About this exercise: Every line below between the one holding "3. ATP:pyridoxine 5'-phosphotransferase, EC" and the one holding "Subsystem of AGORA2", inclusive, should be copied exactly, and no other line.

Saved data entries:
One subsystem of Path2Models BMID000000142839, a genome-scale metabolic model of Bacillus amyloliquefaciens Y2: 9 reactions and 5 genes.
The model assigns no subsystems; reactions are grouped by the KEGG pathway of their KEGG reaction. Arrows are two-way because the pipeline did not curate directions.

1. ATP:pyridoxal 5'-phosphotransferase, EC 2.7.1.35
   H(+) + pyridoxamine 5'-phosphate(1-) + ADP <-> ATP + pyridoxaminium(1+)  (intracellular)
   Genes: MUS_4189

2. pyridoxamine-5'-phosphate phosphohydrolase, EC 3.1.3.74
   H2O + pyridoxamine 5'-phosphate(1-) <-> pyridoxaminium(1+) + phosphate  (intracellular)
   Genes: MUS_4189

3. ATP:pyridoxine 5'-phosphotransferase, EC 2.7.1.-, 2.7.1.35
   H(+) + pyridoxine 5'-phosphate(2-) + ADP <-> ATP + pyridoxine  (intracellular)
   Genes: MUS_4189

4. pyridoxine-5'-phosphate phosphohydrolase, EC 3.1.3.74
   H2O + pyridoxine 5'-phosphate(2-) <-> pyridoxine + phosphate  (intracellular)
   Genes: MUS_4189

5. O-Phospho-4-hydroxy-L-threonine phospho-lyase (adding water), EC 4.2.3.1
   H2O + 4-(phosphonooxy)-L-threonine <-> 4-hydroxy-L-threonine + phosphate  (intracellular)
   Genes: MUS_3525

6. O-Phospho-4-hydroxy-L-threonine:2-oxoglutarate aminotransferase, EC 2.6.1.52
   2-oxoglutarate + 4-(phosphonooxy)-L-threonine <-> (R)-3-hydroxy-2-oxo-4-(phosphonatoooxy)butanoate + L-glutamate  (intracellular)
   Genes: MUS_1051

7. Pyridoxal 5-phosphate synthase, EC 4.3.3.6
   H(+) + pyridoxal 5'-phosphate + 3 H2O + L-glutamate + phosphate <-> D-ribulose 5-phosphate(2-) + L-glutamine zwitterion + D-glyceraldehyde 3-phosphate  (intracellular)
   Genes: MUS_0014 or MUS_0013

8. ATP:pyridoxal 5'-phosphotransferase, EC 2.7.1.35
   H(+) + pyridoxal 5'-phosphate + ADP <-> ATP + pyridoxal  (intracellular)
   Genes: MUS_4189

9. pyridoxal-5'-phosphate phosphohydrolase, EC 3.1.3.74
   pyridoxal + phosphate <-> pyridoxal 5'-phosphate + H2O  (intracellular)
   Genes: MUS_4189

Genes: MUS_0014, MUS_0013, MUS_4189, MUS_3525, MUS_1051

Subsystem: Vitamin B6 metabolism
Heme synthesis in Clostridium bifermentans ATCC 19299
Subsystem of AGORA2 Clostridium bifermentans ATCC 19299, a genome-scale metabolic model of Clostridium bifermentans ATCC 19299, version 2.01. It holds 4 reactions and 4 genes.

- L-Glutamate 1-semialdehyde <=> 5-Amino-4-oxopentanoate in the cytosol. glutamate-1-semialdehyde aminotransferase (EC 5.4.3.8), encoded by g.208271.CDS.220.
- 2 5-Amino-4-oxopentanoate => 2 H2O + H+ + Porphobilinogen in the cytosol. Porphobilinogen Synthase (EC 4.2.1.24), encoded by g.208271.CDS.895.
- H2O + 4 Porphobilinogen => Hydroxymethylbilane + 4 Ammonium in the cytosol. Hydroxymethylbilane Synthase (EC 2.5.1.61, 4.3.1.8), encoded by g.208271.CDS.107.
- Hydroxymethylbilane => H2O + Uroporphyrinogen III in the cytosol. Uroporphyrinogen-Iii Synthase (EC 4.2.1.75), encoded by g.208271.CDS.479.
AGORA2 Streptococcus pneumoniae 4027 06, a genome-scale metabolic model of Streptococcus pneumoniae 4027 06: subsystems with one or two reactions

Benzoate degradation
- 2-Hydroxymuconate <-> 4-Oxalocrotonate in the cytosol. 4-oxalocrotonate tautomerase (EC 5.3.2.6), encoded by SPAR123_RS08015.

Butanoate metabolism
- (S)-2-Acetolactate + H+ -> (R)-Acetoin + CO2 in the cytosol. acetolactate decarboxylase (EC 4.1.1.5), encoded by SPAR123_RS09540.
- (R)-Acetoin + CoA + NAD+ <-> Acetaldehyde + Acetyl-CoA + H+ + NADH in the cytosol. acetoin dehydrogenase complex (EC 2.3.1.190), encoded by SPAR123_RS08610 and SPAR123_RS08615 and SPAR123_RS08625 and SPAR123_RS08620.

Fatty acid oxidation
- acyl carrier protein + Acetyl-CoA <-> Acetyl-ACP + CoA in the cytosol. Acetyl Coenzyme A Acp Transacylase (EC 2.3.1.38), encoded by SPAR123_RS05350 and SPAR123_RS05325.
- acyl carrier protein + Malonyl-CoA <-> CoA + Malonyl-[acyl-carrier protein] in the cytosol. Malonyl Coenzyme A-Acp Transacylase (EC 2.3.1.85), encoded by SPAR123_RS05340.

Ascorbate and aldarate metabolism
- L-ascorbate-6-phosphate + H2O -> 3-keto-L-gulonate-6-phosphate + H+ in the cytosol. L-ascorbate 6-phosphate lactonase (EC 3.1.1.-), encoded by SPAR123_RS12765.

Biotin metabolism
- Holocarboxylase (biotin covalent bound to Lys residue of apoC) + ATP + Bicarbonate -> ADP + Carboxybiotin-carboxyl-carrier protein + H+ + phosphate in the cytosol. biotin-carboxyl-carrier-protein:carbon-dioxide ligase (ADP-forming), encoded by SPAR123_RS05365 and SPAR123_RS11980 and SPAR123_RS05355 and unknown gene.

Citric acid cycle
- 2-Demethylmenaquinol 8 + Fumarate -> 2-Demethylmenaquinone 8 + Succinate in the cytosol. fumarate reductase (EC 1.3.99.1), no gene assigned.
- Fumarate + Ubiquinol-8 -> Ubiquinone-8 + Succinate in the cytosol. fumarate reductase (EC 1.3.99.1), no gene assigned.

Nucleotide sugar metabolism
- dTTP + D-Glucose 1-phosphate + H+ -> dTDP-glucose(2-) + Diphosphate in the cytosol. Glucose-1-Phosphate Thymidylyltransferase (EC 2.7.7.24), encoded by SPAR123_RS05050.
- dTDP-glucose(2-) -> dTDP-4-dehydro-6-deoxy-alpha-D-glucose(2-) + H2O in the cytosol. DTDPglucose 4, 6-Dehydratase (EC 4.2.1.46), encoded by SPAR123_RS05060.

Lipopolysaccharide biosynthesis
- phosphate + Sucrose <-> D-Fructose + D-Glucose 1-phosphate in the cytosol. Glucosyltransferase IV, reversible (EC 2.4.1.-), encoded by SPAR123_RS11945.
- dTDP-4-dehydro-6-deoxy-L-mannose(2-) + H+ + NADPH <-> dTDP-L-rhamnose + NADP+ in the cytosol. dTDP-4-dehydrorhamnose reductase, reversible (EC 1.1.1.133), encoded by SPAR123_RS05065.

tRNA Charging
- L-Glutamyl-tRNA(Glu) + H+ + NADPH -> L-Glutamate 1-semialdehyde + NADP+ + tRNA (Glu) in the cytosol. glutamyl-tRNA reductase (EC 1.2.1.70), no gene assigned.
- ATP + L-glutamate + tRNA (Glu) -> AMP + L-Glutamyl-tRNA(Glu) + Diphosphate in the cytosol. Glutamyl-tRNA synthetase (EC 6.1.1.17), encoded by SPAR123_RS13050.

Miscellaneous
- CO2 + H2O <-> H+ + Bicarbonate in the cytosol. Carboxylic Acid Dissociation (EC 4.2.1.1), encoded by SPAR123_RS03590.

Biosynthesis of siderophore group nonribosomal peptides
- H2O + Isochorismate -> 2,3-Dihydro-2,3-dihydroxybenzoate + Pyruvate in the cytosol. isochorismatase (EC 3.3.2.1), encoded by SPAR123_RS11180.

Glyoxylate and dicarboxylate metabolism
- 2-phosphonatoglycolate(3-) + H2O -> glycolate + phosphate in the cytosol. Phosphoglycolate Phosphatase (EC 3.1.3.18), encoded by SPAR123_RS03985.

Oxidative phosphorylation
- H2O + Diphosphate -> H+ + 2 phosphate in the cytosol. Inorganic Diphosphatase (EC 3.6.1.1), encoded by SPAR123_RS10180.

Lipoate metabolism
- ATP + Lipoate <-> lipoyl-AMP(1-) + Diphosphate in the cytosol. RE1944 (EC 2.3.1.65), encoded by SPAR123_RS08605.

ROS detoxification
- 2 H+ + 2 superoxide -> Hydrogen peroxide + O2 in the cytosol. Superoxide Dismutase (EC 1.15.1.1), encoded by SPAR123_RS06775.
- Hydrogen peroxide + Reduced thioredoxin -> 2 H2O + Oxidized thioredoxin in the cytosol. hydrogen peroxide reductase (thioredoxin) (EC 1.11.1.7), encoded by SPAR123_RS11355.

Others
- H2O + Peptide-L-methionine + Oxidized thioredoxin <-> Peptide-L-methionine (R)-S-oxide + Reduced thioredoxin in the cytosol. Peptide-methionine thioredoxin-disulfide S-oxidoreductase, encoded by SPAR123_RS09385 or SPAR123_RS06305.

Sulfur metabolism
- H+ + NADPH + Oxidized thioredoxin <-> NADP+ + Reduced thioredoxin in the cytosol. Thioredoxin reductase (EC 1.8.1.9), encoded by SPAR123_RS10340 or SPAR123_RS09815.

Methane metabolism
- formaldehyde + D-xylulose 5-phosphate(2-) <-> glycerone + Glyceraldehyde 3-phosphate in the cytosol. D-Xylulose-5-phosphate:formaldehyde glycolaldehydetransferase, no gene assigned.

Unassigned
- ATP + D-glycerate -> 3-Phospho-D-glycerate + ADP + H+ in the cytosol. ATP:(R)-Glycerate 3-Phosphotransferase Ec:2.7.1.31, encoded by SPAR123_RS11240 or SPAR123_RS05890 or SPAR123_RS08535.
- chloride + H+ + H2O2 <=> H2O + hypochlorite in the extracellular. Peroxidase (EC 1.11.1.7), encoded by LPO. PMID 10753880.
- H+ + nitrite + hypochlorite <=> H2O + nitryl-chloride in the extracellular. Peroxidase (EC 1.11.1.7), encoded by LPO. PMID 9450756.
- H+ + H2O2 + chloride <=> H2O + hypochlorite in the lysosome. Peroxidase (EC 1.11.1.7), encoded by MPO or PRDX6. PMID 10753880.
- H+ + hypochlorite + nitrite <=> H2O + nitryl-chloride in the lysosome. Peroxidase (EC 1.11.1.7), encoded by MPO or PRDX6. PMID 9450756.
- H+ + H2O2 + chloride <=> H2O + hypochlorite in the nucleus. Peroxidase (EC 1.11.1.7), encoded by MPO. PMID 10753880.
- H+ + hypochlorite + nitrite <=> H2O + nitryl-chloride in the nucleus. Peroxidase (EC 1.11.1.7), encoded by MPO. PMID 9450756.
- H2O + gamma-CEHC-glucuronide <=> H+ + glucuronate + gamma-carboxyethyl-hydroxychroman in the extracellular. Beta-Glucuronidase (EC 3.2.1.31), encoded by KL. PMID 10191290.
- H2O + alpha-CEHC-glucuronide <=> H+ + glucuronate + 3-carboxy-alpha-chromanol in the extracellular. Beta-Glucuronidase (EC 3.2.1.31), encoded by KL. PMID 10191290, 10690708, 11087858, 11818531.
- H2O + gamma-CEHC-glucuronide <=> glucuronate + H+ + gamma-carboxyethyl-hydroxychroman in the lysosome. Beta-Glucuronidase (EC 3.2.1.31), encoded by GUSB. PMID 10191290.
- H2O + alpha-CEHC-glucuronide <=> glucuronate + H+ + 3-carboxy-alpha-chromanol in the lysosome. Beta-Glucuronidase (EC 3.2.1.31), encoded by GUSB. PMID 10191290, 10690708, 11087858, 11818531.
- UDP-glucuronate + 2-Hydroxyamino-3,8-Dimethylimidazo[4,5-F]Quinoxaline => H+ + UDP + 2-Hydroxyamino-Meiqx-N2-(Beta-1-Glucosiduronyl)-2-Hydroxyamino-3,8-Dimethylimidazo[4,5-F]Quinoxaline in the cytosol. Glucuronosyltransferase (EC 2.4.1.17), encoded by UGT1A1. PMID 10537291.
- UDP-glucuronate + 2-Hydroxyamino-3,8-Dimethylimidazo[4,5-F]Quinoxaline => H+ + UDP + 2-Hydroxyamino-Meiqx-N2-(Beta-1-Glucosiduronyl)-2-Hydroxyamino-3,8-Dimethylimidazo[4,5-F]Quinoxaline in the endoplasmic reticulum. Glucuronosyltransferase (EC 2.4.1.17), encoded by UGT2B10 or UGT2B28 or UGT2B4 or UGT1A6 or UGT2B7 or UGT2B15 or UGT2B17 or UGT2B11 or UGT1A5 or UGT1A9 or UGT1A1 or UGT1A10 or UGT1A3 or UGT1A7 or UGT1A4. PMID 10537291.
- 3 DHA + 5 H+ + 5 O2- => 3 10-peroxy-docosahexaenoate + 4 H2O in the cytosol. MAR03261, no gene assigned. PMID 10694406.
- 3-(methylthio)propionic acid <=> Methanethiol + Acrylate in the cytosol. MAR03914 (EC 1.14.13.30), no gene assigned. PMID 479166.
- PAPS + P-Cresol => PAP + P-Cresol Sulfate in the cytosol. P-Cresol Sulfate Formation from P-Cresol, encoded by SULT1A1. PMID 19667173, 22306194.
- H2O + NADP+ + Indole => 2 H+ + NADPH + Indoxyl in the cytosol. Indoxyl Formation from Indole, encoded by CYP2E1. PMID 11808865, 12064372, 21343587.
- PAPS + Indoxyl => PAP + Indoxyl Sulfate in the cytosol. Indoxyl Sulfate Formation from Indoxyl, encoded by SULT1A1. PMID 11808865, 12064372, 21343587.
- SAM + Band Membrane Protein (Universal, Erythrocyte --> 2.1,3,4.1) <=> H+ + SAH + Band Membrane Protein (Methylated, Universal, Erythrocyte -> 2.1,3,4.1) in the cytosol. Band Membrane Protein-Methyltransferase, no gene assigned. PMID 21749716.
- H+ + OAA => CO2 + pyruvate in the cytosol. Oxaloacetate Decarboxylase, encoded by FAHD1. PMID 25575590.
- de-Fuc form of PA6 (wo peptide linkage) [cytosol] <=> de-Fuc form of PA6 (wo peptide linkage) [lysosome]. Transport of De-Fuc Form of Pa6, Lysosomal, no gene assigned.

Exercise result:
3. ATP:pyridoxine 5'-phosphotransferase, EC 2.7.1.-, 2.7.1.35
   H(+) + pyridoxine 5'-phosphate(2-) + ADP <-> ATP + pyridoxine  (intracellular)
   Genes: MUS_4189

4. pyridoxine-5'-phosphate phosphohydrolase, EC 3.1.3.74
   H2O + pyridoxine 5'-phosphate(2-) <-> pyridoxine + phosphate  (intracellular)
   Genes: MUS_4189

5. O-Phospho-4-hydroxy-L-threonine phospho-lyase (adding water), EC 4.2.3.1
   H2O + 4-(phosphonooxy)-L-threonine <-> 4-hydroxy-L-threonine + phosphate  (intracellular)
   Genes: MUS_3525

6. O-Phospho-4-hydroxy-L-threonine:2-oxoglutarate aminotransferase, EC 2.6.1.52
   2-oxoglutarate + 4-(phosphonooxy)-L-threonine <-> (R)-3-hydroxy-2-oxo-4-(phosphonatoooxy)butanoate + L-glutamate  (intracellular)
   Genes: MUS_1051

7. Pyridoxal 5-phosphate synthase, EC 4.3.3.6
   H(+) + pyridoxal 5'-phosphate + 3 H2O + L-glutamate + phosphate <-> D-ribulose 5-phosphate(2-) + L-glutamine zwitterion + D-glyceraldehyde 3-phosphate  (intracellular)
   Genes: MUS_0014 or MUS_0013

8. ATP:pyridoxal 5'-phosphotransferase, EC 2.7.1.35
   H(+) + pyridoxal 5'-phosphate + ADP <-> ATP + pyridoxal  (intracellular)
   Genes: MUS_4189

9. pyridoxal-5'-phosphate phosphohydrolase, EC 3.1.3.74
   pyridoxal + phosphate <-> pyridoxal 5'-phosphate + H2O  (intracellular)
   Genes: MUS_4189

Genes: MUS_0014, MUS_0013, MUS_4189, MUS_3525, MUS_1051

Subsystem: Vitamin B6 metabolism
Heme synthesis in Clostridium bifermentans ATCC 19299
Subsystem of AGORA2 Clostridium bifermentans ATCC 19299, a genome-scale metabolic model of Clostridium bifermentans ATCC 19299, version 2.01. It holds 4 reactions and 4 genes.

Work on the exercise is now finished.